Data Block Start

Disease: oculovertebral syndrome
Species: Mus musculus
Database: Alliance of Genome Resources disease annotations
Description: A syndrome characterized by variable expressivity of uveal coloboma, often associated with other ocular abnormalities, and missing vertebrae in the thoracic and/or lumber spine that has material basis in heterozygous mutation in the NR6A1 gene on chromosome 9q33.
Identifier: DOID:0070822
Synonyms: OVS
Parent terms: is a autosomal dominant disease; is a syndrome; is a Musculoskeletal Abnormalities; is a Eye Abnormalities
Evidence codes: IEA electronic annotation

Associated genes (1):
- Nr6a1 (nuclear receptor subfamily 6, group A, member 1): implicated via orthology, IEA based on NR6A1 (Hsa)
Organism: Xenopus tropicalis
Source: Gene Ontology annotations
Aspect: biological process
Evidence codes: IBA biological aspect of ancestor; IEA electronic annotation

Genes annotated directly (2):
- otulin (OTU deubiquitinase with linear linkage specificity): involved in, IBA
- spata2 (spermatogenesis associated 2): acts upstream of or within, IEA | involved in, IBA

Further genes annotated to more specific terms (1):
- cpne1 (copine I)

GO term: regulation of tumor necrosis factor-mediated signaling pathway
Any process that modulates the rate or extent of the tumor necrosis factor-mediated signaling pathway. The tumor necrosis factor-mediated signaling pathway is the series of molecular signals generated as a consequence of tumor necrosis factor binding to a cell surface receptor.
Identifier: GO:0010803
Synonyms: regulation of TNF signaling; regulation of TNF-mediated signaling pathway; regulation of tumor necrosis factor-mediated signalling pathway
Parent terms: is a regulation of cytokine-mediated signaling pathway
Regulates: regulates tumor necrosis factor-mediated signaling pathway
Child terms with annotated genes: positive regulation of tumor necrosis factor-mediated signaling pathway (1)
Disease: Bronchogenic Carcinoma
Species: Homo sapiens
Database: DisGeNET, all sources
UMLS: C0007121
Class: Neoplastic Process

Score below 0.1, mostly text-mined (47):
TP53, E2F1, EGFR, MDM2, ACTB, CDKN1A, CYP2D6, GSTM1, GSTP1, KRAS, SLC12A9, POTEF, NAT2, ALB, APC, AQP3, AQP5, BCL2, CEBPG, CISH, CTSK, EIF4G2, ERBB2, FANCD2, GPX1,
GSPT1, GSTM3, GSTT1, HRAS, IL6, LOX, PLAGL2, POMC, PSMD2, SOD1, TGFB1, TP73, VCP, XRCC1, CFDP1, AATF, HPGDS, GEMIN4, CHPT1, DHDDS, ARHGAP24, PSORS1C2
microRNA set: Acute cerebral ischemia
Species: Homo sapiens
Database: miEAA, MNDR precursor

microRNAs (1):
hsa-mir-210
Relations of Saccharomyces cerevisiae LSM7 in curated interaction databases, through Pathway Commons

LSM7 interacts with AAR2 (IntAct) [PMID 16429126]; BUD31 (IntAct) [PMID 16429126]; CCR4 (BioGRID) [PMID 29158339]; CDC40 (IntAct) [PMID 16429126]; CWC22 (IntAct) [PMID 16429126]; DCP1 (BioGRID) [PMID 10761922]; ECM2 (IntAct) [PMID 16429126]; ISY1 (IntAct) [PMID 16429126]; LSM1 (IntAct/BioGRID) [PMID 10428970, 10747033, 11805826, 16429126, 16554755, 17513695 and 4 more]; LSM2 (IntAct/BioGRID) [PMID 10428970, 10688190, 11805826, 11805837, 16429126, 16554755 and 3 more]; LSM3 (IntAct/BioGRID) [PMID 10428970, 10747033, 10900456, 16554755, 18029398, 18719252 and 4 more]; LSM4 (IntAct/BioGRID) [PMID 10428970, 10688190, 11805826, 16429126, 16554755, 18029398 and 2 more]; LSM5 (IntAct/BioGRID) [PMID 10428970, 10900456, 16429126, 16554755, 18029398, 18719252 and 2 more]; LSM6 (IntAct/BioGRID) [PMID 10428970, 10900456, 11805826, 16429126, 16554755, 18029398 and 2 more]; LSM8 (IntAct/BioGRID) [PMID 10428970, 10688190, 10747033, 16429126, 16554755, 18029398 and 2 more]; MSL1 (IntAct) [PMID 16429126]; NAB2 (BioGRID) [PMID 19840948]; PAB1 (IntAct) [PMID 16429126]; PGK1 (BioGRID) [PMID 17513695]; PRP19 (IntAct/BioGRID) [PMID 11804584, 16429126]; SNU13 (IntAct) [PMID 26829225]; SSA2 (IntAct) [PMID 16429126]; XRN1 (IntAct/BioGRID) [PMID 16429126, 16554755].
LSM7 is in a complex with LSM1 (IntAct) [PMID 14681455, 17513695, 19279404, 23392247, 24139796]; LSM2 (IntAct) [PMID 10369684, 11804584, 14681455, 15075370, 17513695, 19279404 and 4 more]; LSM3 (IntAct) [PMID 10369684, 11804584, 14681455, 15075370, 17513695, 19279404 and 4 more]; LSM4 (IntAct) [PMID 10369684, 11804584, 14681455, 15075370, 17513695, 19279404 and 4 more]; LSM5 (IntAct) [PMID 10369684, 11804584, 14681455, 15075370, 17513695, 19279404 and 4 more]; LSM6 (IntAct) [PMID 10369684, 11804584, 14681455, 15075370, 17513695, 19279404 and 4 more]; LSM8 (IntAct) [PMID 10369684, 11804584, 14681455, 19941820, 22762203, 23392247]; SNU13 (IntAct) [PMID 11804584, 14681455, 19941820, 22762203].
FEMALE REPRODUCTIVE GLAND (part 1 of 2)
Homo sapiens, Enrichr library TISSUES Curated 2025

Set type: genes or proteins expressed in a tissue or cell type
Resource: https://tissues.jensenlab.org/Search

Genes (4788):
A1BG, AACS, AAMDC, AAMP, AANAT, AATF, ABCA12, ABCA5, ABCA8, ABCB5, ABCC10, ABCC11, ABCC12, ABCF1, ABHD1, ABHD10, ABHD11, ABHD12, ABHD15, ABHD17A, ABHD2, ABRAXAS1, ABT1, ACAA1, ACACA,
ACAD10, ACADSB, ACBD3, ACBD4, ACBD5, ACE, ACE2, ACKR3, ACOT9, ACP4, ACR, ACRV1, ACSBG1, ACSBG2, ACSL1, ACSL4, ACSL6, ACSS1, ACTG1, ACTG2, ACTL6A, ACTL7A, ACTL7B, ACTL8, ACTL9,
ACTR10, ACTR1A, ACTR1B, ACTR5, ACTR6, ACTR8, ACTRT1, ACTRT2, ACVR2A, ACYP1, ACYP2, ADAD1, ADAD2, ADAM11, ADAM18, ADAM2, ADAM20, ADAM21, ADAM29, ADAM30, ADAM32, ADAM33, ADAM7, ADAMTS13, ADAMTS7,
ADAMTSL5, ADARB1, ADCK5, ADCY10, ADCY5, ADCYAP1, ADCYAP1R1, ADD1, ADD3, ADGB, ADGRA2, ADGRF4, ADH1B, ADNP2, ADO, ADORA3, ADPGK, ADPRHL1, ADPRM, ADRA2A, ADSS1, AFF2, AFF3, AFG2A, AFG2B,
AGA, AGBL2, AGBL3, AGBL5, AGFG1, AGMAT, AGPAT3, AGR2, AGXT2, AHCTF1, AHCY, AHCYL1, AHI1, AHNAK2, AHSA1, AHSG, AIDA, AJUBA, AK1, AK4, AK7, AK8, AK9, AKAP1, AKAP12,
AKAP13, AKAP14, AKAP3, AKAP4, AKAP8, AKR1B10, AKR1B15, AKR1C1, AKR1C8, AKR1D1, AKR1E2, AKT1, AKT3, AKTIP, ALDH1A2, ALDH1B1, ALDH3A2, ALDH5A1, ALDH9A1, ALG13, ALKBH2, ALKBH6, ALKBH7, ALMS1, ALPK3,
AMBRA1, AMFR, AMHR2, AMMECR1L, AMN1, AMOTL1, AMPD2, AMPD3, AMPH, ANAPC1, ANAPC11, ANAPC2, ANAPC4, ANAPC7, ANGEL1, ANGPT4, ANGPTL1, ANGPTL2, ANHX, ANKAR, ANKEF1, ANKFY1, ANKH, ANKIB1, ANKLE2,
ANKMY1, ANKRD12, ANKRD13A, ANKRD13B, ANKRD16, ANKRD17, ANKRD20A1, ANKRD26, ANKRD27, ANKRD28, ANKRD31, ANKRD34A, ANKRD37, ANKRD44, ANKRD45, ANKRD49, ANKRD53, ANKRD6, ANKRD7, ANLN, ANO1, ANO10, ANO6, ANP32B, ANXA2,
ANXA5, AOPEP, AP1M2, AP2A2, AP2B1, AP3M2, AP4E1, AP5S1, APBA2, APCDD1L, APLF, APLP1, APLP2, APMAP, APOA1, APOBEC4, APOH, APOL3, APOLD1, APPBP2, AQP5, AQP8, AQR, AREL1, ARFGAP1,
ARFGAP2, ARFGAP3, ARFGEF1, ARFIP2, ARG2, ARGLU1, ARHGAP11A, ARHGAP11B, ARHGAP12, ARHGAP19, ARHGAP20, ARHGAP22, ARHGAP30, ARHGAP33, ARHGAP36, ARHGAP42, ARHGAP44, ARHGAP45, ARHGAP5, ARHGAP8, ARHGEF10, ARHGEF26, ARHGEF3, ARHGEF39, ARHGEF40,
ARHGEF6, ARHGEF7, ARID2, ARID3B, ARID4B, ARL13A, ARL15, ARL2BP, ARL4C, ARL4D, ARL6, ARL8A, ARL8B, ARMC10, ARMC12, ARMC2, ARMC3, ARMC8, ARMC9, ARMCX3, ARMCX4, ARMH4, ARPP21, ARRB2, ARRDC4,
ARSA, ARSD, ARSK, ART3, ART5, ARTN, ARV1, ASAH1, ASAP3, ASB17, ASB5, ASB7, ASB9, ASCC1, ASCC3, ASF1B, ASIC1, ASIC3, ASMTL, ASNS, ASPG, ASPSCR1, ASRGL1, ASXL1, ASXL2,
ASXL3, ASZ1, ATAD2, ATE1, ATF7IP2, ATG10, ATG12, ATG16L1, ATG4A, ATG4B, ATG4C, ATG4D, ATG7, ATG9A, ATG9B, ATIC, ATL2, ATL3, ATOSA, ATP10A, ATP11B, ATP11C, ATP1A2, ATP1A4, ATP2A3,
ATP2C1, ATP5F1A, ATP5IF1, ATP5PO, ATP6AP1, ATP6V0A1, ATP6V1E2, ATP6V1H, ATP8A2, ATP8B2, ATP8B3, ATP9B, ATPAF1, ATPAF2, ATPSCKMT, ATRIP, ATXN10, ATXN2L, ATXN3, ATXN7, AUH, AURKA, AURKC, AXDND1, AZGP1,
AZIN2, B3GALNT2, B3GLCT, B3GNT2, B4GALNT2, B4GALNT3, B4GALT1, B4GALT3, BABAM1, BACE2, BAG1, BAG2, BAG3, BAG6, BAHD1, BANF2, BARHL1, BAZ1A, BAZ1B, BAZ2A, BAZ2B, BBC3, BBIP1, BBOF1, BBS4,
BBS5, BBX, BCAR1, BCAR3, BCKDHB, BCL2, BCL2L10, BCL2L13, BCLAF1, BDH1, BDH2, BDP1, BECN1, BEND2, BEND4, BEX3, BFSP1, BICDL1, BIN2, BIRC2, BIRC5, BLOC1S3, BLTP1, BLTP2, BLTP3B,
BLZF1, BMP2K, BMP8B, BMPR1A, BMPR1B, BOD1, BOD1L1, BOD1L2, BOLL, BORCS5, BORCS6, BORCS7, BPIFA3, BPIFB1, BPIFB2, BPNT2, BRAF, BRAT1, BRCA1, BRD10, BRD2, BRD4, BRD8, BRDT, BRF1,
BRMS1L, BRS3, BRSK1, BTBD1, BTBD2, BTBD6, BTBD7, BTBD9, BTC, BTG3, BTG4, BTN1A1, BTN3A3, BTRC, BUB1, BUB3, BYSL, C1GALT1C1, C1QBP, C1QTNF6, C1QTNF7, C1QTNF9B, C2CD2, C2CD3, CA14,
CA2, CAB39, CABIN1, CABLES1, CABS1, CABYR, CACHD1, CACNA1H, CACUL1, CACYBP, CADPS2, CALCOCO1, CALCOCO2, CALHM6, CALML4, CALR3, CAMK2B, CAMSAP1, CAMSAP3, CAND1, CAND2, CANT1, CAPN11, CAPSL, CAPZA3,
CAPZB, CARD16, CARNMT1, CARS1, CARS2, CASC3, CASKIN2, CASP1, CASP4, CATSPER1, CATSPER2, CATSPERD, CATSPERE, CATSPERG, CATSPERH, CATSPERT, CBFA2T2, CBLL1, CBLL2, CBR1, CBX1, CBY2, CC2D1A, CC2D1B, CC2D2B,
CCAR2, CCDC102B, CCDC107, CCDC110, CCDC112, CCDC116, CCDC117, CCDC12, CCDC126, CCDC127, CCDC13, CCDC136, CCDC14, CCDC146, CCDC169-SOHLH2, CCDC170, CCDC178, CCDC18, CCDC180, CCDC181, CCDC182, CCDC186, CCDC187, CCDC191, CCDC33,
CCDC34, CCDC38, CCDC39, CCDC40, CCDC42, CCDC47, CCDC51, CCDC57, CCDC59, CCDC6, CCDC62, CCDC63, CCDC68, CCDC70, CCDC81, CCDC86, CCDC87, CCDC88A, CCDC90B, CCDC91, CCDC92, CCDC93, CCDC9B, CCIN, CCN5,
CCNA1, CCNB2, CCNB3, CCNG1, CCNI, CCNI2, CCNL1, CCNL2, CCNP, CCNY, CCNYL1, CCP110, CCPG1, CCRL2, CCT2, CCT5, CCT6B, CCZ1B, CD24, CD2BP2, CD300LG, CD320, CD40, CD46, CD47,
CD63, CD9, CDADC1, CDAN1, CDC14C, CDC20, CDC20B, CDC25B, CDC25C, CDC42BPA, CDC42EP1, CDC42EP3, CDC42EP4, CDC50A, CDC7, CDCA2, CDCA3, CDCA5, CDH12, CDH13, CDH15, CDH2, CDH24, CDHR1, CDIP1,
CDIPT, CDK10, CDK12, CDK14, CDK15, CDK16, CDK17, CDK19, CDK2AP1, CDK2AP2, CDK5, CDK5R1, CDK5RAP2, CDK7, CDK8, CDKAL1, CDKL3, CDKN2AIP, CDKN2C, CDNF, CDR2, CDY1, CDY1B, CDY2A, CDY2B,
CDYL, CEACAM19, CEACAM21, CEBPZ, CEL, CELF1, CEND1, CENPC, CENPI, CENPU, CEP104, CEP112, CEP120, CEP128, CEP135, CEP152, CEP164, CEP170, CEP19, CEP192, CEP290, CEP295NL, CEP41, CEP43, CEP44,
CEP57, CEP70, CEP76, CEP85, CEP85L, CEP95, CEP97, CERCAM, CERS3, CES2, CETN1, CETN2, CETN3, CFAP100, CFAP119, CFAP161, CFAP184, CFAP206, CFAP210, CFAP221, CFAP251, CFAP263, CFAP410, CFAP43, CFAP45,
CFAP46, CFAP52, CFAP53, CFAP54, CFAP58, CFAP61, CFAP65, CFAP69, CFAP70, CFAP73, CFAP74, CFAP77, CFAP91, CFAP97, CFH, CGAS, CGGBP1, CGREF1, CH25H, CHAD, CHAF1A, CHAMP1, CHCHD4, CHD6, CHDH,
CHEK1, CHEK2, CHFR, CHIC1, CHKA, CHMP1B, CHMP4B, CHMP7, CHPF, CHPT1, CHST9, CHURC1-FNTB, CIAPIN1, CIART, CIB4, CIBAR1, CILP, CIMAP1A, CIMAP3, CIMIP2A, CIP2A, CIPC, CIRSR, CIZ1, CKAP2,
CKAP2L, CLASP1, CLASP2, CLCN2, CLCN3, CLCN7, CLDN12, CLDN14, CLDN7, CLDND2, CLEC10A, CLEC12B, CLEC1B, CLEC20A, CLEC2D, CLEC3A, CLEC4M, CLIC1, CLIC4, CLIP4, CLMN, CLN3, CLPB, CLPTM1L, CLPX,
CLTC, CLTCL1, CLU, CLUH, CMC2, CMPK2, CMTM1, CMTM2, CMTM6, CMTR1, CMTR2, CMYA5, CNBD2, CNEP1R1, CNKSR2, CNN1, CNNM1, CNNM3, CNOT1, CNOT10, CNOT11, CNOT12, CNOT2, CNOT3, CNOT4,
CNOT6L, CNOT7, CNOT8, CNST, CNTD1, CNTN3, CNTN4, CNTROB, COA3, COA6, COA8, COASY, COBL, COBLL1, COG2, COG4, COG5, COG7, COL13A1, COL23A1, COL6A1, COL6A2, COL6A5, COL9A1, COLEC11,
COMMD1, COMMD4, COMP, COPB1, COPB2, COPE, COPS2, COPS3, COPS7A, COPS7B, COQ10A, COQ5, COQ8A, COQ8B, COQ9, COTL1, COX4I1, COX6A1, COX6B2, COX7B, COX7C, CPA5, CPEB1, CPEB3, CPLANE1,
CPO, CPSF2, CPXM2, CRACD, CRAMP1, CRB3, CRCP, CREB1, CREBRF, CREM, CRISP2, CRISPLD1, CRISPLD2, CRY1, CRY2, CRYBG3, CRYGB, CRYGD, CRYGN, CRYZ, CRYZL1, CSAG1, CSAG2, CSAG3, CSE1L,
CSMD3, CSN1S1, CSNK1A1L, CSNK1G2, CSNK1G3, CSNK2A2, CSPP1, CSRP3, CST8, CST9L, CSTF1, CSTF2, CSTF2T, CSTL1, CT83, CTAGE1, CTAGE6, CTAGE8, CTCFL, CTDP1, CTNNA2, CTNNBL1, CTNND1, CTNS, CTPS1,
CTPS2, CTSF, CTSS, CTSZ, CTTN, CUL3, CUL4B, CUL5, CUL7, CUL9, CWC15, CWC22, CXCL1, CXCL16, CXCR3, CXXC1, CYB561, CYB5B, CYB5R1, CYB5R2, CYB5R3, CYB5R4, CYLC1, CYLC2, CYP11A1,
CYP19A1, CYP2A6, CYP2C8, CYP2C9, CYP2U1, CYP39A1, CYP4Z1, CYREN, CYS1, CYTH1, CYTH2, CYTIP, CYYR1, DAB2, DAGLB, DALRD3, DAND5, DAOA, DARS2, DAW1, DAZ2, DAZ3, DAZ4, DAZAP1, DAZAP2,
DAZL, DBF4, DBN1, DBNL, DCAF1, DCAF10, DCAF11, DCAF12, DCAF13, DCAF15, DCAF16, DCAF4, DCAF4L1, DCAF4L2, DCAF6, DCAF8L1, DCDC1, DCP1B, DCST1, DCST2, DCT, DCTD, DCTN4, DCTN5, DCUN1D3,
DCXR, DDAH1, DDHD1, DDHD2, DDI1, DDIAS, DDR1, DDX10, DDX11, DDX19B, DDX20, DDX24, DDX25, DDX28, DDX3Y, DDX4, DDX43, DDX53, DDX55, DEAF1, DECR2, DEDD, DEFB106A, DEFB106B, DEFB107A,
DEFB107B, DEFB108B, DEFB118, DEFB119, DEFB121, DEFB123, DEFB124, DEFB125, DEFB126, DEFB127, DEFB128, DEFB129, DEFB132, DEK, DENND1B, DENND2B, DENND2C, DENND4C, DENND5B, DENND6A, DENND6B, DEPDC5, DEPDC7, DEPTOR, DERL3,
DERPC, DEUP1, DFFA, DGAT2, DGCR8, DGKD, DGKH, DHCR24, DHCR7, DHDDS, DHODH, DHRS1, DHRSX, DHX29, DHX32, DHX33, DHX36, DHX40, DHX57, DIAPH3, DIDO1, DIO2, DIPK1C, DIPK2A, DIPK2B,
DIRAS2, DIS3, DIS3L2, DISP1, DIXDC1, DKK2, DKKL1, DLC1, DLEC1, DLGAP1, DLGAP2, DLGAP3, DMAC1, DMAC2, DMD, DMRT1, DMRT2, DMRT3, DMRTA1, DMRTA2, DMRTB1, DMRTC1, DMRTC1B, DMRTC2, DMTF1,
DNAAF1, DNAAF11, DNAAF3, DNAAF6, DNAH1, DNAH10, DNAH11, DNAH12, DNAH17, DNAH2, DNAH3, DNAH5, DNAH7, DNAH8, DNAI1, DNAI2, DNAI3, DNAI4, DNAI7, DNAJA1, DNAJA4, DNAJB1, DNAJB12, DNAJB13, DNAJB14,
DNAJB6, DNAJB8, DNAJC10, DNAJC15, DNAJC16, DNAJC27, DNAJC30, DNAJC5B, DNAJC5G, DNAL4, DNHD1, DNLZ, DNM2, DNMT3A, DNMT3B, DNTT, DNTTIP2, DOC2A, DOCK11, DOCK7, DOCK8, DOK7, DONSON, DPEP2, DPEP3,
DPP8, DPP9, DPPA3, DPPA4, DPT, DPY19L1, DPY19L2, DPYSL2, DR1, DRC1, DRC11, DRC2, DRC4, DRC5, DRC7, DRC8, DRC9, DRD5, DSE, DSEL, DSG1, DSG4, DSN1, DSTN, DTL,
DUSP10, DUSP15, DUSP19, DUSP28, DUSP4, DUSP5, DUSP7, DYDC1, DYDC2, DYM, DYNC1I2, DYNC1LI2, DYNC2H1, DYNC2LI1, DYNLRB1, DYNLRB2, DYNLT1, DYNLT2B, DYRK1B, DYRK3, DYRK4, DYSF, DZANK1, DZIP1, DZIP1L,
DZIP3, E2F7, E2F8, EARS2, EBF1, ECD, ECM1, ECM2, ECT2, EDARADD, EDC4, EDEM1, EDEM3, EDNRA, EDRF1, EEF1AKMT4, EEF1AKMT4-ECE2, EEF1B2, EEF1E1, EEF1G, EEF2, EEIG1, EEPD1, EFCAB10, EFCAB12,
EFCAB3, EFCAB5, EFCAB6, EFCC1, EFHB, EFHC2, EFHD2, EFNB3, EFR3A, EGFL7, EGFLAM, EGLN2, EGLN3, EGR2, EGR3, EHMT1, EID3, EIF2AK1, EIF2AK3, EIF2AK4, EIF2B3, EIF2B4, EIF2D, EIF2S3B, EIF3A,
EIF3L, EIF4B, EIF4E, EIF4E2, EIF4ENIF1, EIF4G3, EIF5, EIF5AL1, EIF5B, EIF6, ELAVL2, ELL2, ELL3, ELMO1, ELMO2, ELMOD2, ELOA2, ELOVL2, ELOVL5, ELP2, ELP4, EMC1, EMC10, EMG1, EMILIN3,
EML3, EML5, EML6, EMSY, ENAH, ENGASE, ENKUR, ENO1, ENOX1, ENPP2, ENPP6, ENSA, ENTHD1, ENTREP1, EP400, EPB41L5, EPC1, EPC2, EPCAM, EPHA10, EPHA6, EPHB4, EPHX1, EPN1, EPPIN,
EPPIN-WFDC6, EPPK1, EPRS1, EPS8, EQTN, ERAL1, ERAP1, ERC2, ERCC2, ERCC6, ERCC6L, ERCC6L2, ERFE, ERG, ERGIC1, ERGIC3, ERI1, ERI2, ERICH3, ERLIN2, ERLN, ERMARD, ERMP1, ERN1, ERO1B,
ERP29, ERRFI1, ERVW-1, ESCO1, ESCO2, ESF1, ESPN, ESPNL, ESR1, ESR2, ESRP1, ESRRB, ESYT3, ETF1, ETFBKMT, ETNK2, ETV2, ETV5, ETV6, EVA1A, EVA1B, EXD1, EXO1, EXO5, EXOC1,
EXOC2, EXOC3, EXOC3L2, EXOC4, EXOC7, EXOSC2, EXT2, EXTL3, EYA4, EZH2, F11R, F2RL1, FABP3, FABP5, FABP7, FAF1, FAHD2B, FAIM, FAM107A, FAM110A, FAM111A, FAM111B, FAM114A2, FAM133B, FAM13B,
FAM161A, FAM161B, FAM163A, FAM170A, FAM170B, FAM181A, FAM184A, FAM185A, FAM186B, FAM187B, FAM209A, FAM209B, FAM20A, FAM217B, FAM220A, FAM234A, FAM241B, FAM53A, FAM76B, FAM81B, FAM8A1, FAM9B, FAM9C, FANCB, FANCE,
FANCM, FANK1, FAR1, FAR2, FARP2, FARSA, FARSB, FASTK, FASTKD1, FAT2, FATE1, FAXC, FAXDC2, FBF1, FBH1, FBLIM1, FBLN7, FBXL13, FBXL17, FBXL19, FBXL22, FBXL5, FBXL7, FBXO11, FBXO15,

Data Block End

## Activity
Give again, word for word, the records from their first line to the one with "Database: Alliance of", and leave out all else.

## Solution for this exercise
Disease: oculovertebral syndrome
Species: Mus musculus
Database: Alliance of Genome Resources disease annotations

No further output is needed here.